▶ Listed records:
--------
AT1G21510, OPS, AT5G41300, SHM1, NTT, BRL3, AT5G28070, MAP3KA, AG, AT3G01142, AT3G44820, HB-12, CPK25, AT4G08695, SCPL12, CLPP4, MYB72, AT4G13550, PGAZAT, RPK1, AT2G34050, AT3G13686, LIG6, AT5G47060, AT3G29690,
NIR1, AT1G52110, RGP2, AT1G06630, AT1G29600, VHP2;2, AT5G45530, AT4G08136, AT3G43586, TDT, NCED6, AT1G29240, CHAL, AT3G17190, AT3G58250, PP2-A3, AT1G53560, AT1G76820, AT3G55580, PDCB4, MLP329, CES, MSRB3, CLE41, AT3G27590,
MPK19, SYTD, ABCC1, AT2G20320, AT1G62421, AT1G69140, AFH14, MIR829, AT5G42232, AT3G30396, AT4G29620, AT1G50650, FRA1, NRAMP6, AT1G50210, GRF6, AT4G29920, AT4G12530, ARF9, MIR390a, AT1G73885, AT1G43724, AT3G43141, AT1G70900, AT1G21050,
AT1G31040, AT3G60560, AT1G57777, AT3G25790, KCO6, AT4G27597, AT4G29100, ALDH12A1, AT5G04170, BRXL4, AT1G36510, emb1796, AT4G08520, AT2G04740, AT5G43420, AT3G19540, MYB15, PPT1, AT3G31960, AT3G10595, PP2A, AT4G04255, AT5G53110, AT5G19580, AT3G21805,
AT1G36570, BOR1, AT4G01460, AT1G36200, AT5G10970, AT4G19006, VEL1, AT2G24580, AT2G23900, AT2G24330, AT1G22490, AT3G13340, AT1G69710, OFP2, SPH1, AT1G10690, RTFL18, AT5G40595, AT3G30216, AT5G15120, CCS, AT1G36360, BAP1, GolS10, PTAC16,
AT4G17718, AT1G64140, AT1G77940, AT3G43890, NF-YB10, WRKY7, AT1G07040, AT4G08945, AT5G06970, BARS1, AT1G17340, ARF1, LOX2, HVA22J, AIL6, PGA4, AT5G20970, AT2G29970, AT4G03876, ADS2, AT4G08860, AT1G05240, UPL2, PIP2E, AT4G38950,
AT3G55420, AT5G03668, ABI3, AT5G52050, AT5G01230, AT5G04310, AT2G37130, AT4G08949, AT1G32360, MK, AT1G58265, AT5G03400, NCED3, AT1G61105, AT1G02030, AT1G75590, AT3G59130, AT4G03695, AT1G44180, LIP1, AT1G45332, AT5G38270, AT3G07840, AT1G47380, GH3.9,
AGP1, MLP-300B, CNGC17, BETA-OHASE 1, AT1G20800, AKR4C11, LBO1, AT2G19390, AT3G30700, AT2G23950, AT3G25950, AT2G38090, AT4G16490, ORP2A, AT1G24068, AT3G51200, AT1G65342, PUP6, AT4G12220, AT5G10420, AT3G10900, AT1G02290, AT5G09445, AT3G27290, AT2G46360,
AT5G01712, AT5G20310, MIR824, LRP1, AT1G23724, PLDGAMMA3, XTH18, AT1G58025, AT2G04045, AT4G39795, AT1G19086, GPAT6, NRP2, AT4G40050, AT4G08028, AT3G19890, BAG2, ATG8E, AGL12, AT1G48750, AT2G44210, VAMP727, AT3G30330, RGE1, WPP1,
CAD6, AT3G48860, AT5G22050, AT3G62350, AT1G76870, LEW3, AT3G30780, AT1G12380, AT2G37540, AT4G33230, AT3G02315, AT1G29120, MYB21, AT5G27500, MAP1D, AT5G50801, AT1G07680, AT1G27461, GLR2, AT4G07940, AT1G63105, ZEU1, AT5G37145, CAT2, EXPA6,
IDD14, AT5G28660, AT2G10921, SCRL15, AT5G61280, AT1G67280, AT1G54720, AT4G22580, AT1G14910, AT4G18930, AT1G62320, TRM17, AT1G20740, EIL3, AT1G61760, AT3G14060, AT4G06740, AT1G73580, AT2G27950, AT3G61825, AT3G10250, AT1G52670, AT1G73810, HAOX1, AT5G53420,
--------
Find the line with "AGP1, MLP-300B, CNGC17, BETA-OHASE" in the data above. Restate it and all later lines word for word, ending with the last line.

▶ Response to the exercise:
AGP1, MLP-300B, CNGC17, BETA-OHASE 1, AT1G20800, AKR4C11, LBO1, AT2G19390, AT3G30700, AT2G23950, AT3G25950, AT2G38090, AT4G16490, ORP2A, AT1G24068, AT3G51200, AT1G65342, PUP6, AT4G12220, AT5G10420, AT3G10900, AT1G02290, AT5G09445, AT3G27290, AT2G46360,
AT5G01712, AT5G20310, MIR824, LRP1, AT1G23724, PLDGAMMA3, XTH18, AT1G58025, AT2G04045, AT4G39795, AT1G19086, GPAT6, NRP2, AT4G40050, AT4G08028, AT3G19890, BAG2, ATG8E, AGL12, AT1G48750, AT2G44210, VAMP727, AT3G30330, RGE1, WPP1,
CAD6, AT3G48860, AT5G22050, AT3G62350, AT1G76870, LEW3, AT3G30780, AT1G12380, AT2G37540, AT4G33230, AT3G02315, AT1G29120, MYB21, AT5G27500, MAP1D, AT5G50801, AT1G07680, AT1G27461, GLR2, AT4G07940, AT1G63105, ZEU1, AT5G37145, CAT2, EXPA6,
IDD14, AT5G28660, AT2G10921, SCRL15, AT5G61280, AT1G67280, AT1G54720, AT4G22580, AT1G14910, AT4G18930, AT1G62320, TRM17, AT1G20740, EIL3, AT1G61760, AT3G14060, AT4G06740, AT1G73580, AT2G27950, AT3G61825, AT3G10250, AT1G52670, AT1G73810, HAOX1, AT5G53420,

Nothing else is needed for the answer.